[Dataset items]
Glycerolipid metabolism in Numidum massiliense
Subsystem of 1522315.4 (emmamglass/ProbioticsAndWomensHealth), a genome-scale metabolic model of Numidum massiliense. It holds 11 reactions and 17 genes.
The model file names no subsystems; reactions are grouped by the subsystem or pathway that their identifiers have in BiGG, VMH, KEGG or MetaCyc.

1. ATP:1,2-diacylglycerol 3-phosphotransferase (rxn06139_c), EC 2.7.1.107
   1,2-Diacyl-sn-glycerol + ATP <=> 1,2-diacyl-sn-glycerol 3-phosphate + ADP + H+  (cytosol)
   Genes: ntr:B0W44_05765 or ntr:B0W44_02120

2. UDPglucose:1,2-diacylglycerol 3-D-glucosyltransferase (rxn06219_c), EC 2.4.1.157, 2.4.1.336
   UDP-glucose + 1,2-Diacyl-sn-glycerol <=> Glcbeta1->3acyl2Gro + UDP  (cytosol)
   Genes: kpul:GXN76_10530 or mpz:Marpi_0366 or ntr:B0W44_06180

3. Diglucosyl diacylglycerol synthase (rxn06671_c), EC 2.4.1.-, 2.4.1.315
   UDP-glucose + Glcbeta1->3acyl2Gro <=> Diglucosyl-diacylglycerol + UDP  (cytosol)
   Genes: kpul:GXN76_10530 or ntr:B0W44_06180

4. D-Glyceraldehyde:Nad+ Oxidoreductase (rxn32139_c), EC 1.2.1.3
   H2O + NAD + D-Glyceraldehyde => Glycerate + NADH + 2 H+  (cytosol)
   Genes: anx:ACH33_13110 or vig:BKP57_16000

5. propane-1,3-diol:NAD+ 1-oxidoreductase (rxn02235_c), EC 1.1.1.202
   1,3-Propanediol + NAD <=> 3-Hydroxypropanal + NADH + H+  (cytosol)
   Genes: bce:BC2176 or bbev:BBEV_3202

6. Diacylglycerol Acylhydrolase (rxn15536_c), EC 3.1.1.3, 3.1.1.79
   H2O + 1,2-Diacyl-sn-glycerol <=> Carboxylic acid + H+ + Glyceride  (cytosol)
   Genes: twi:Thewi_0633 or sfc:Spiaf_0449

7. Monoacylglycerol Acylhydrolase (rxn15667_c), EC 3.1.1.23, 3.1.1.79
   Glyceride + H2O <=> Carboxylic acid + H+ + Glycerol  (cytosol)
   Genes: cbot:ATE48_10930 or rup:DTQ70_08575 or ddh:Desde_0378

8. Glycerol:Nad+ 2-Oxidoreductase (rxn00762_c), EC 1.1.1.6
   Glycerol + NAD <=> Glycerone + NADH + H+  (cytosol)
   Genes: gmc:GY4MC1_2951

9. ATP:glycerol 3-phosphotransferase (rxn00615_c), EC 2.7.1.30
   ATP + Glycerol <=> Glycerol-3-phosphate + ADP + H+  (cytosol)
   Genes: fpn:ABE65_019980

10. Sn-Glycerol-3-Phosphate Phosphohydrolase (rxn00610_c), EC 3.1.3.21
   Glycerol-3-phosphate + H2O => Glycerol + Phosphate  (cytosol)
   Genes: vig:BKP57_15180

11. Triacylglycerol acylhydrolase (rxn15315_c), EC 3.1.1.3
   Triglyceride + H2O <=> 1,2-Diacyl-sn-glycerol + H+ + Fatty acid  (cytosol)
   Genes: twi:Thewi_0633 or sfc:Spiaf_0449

**TASK ITEM:**
The answer is every entry, copied word for word.

**WRITTEN SOLUTION:**
Glycerolipid metabolism in Numidum massiliense
Subsystem of 1522315.4 (emmamglass/ProbioticsAndWomensHealth), a genome-scale metabolic model of Numidum massiliense. It holds 11 reactions and 17 genes.
The model file names no subsystems; reactions are grouped by the subsystem or pathway that their identifiers have in BiGG, VMH, KEGG or MetaCyc.

1. ATP:1,2-diacylglycerol 3-phosphotransferase (rxn06139_c), EC 2.7.1.107
   1,2-Diacyl-sn-glycerol + ATP <=> 1,2-diacyl-sn-glycerol 3-phosphate + ADP + H+  (cytosol)
   Genes: ntr:B0W44_05765 or ntr:B0W44_02120

2. UDPglucose:1,2-diacylglycerol 3-D-glucosyltransferase (rxn06219_c), EC 2.4.1.157, 2.4.1.336
   UDP-glucose + 1,2-Diacyl-sn-glycerol <=> Glcbeta1->3acyl2Gro + UDP  (cytosol)
   Genes: kpul:GXN76_10530 or mpz:Marpi_0366 or ntr:B0W44_06180

3. Diglucosyl diacylglycerol synthase (rxn06671_c), EC 2.4.1.-, 2.4.1.315
   UDP-glucose + Glcbeta1->3acyl2Gro <=> Diglucosyl-diacylglycerol + UDP  (cytosol)
   Genes: kpul:GXN76_10530 or ntr:B0W44_06180

4. D-Glyceraldehyde:Nad+ Oxidoreductase (rxn32139_c), EC 1.2.1.3
   H2O + NAD + D-Glyceraldehyde => Glycerate + NADH + 2 H+  (cytosol)
   Genes: anx:ACH33_13110 or vig:BKP57_16000

5. propane-1,3-diol:NAD+ 1-oxidoreductase (rxn02235_c), EC 1.1.1.202
   1,3-Propanediol + NAD <=> 3-Hydroxypropanal + NADH + H+  (cytosol)
   Genes: bce:BC2176 or bbev:BBEV_3202

6. Diacylglycerol Acylhydrolase (rxn15536_c), EC 3.1.1.3, 3.1.1.79
   H2O + 1,2-Diacyl-sn-glycerol <=> Carboxylic acid + H+ + Glyceride  (cytosol)
   Genes: twi:Thewi_0633 or sfc:Spiaf_0449

7. Monoacylglycerol Acylhydrolase (rxn15667_c), EC 3.1.1.23, 3.1.1.79
   Glyceride + H2O <=> Carboxylic acid + H+ + Glycerol  (cytosol)
   Genes: cbot:ATE48_10930 or rup:DTQ70_08575 or ddh:Desde_0378

8. Glycerol:Nad+ 2-Oxidoreductase (rxn00762_c), EC 1.1.1.6
   Glycerol + NAD <=> Glycerone + NADH + H+  (cytosol)
   Genes: gmc:GY4MC1_2951

9. ATP:glycerol 3-phosphotransferase (rxn00615_c), EC 2.7.1.30
   ATP + Glycerol <=> Glycerol-3-phosphate + ADP + H+  (cytosol)
   Genes: fpn:ABE65_019980

10. Sn-Glycerol-3-Phosphate Phosphohydrolase (rxn00610_c), EC 3.1.3.21
   Glycerol-3-phosphate + H2O => Glycerol + Phosphate  (cytosol)
   Genes: vig:BKP57_15180

11. Triacylglycerol acylhydrolase (rxn15315_c), EC 3.1.1.3
   Triglyceride + H2O <=> 1,2-Diacyl-sn-glycerol + H+ + Fatty acid  (cytosol)
   Genes: twi:Thewi_0633 or sfc:Spiaf_0449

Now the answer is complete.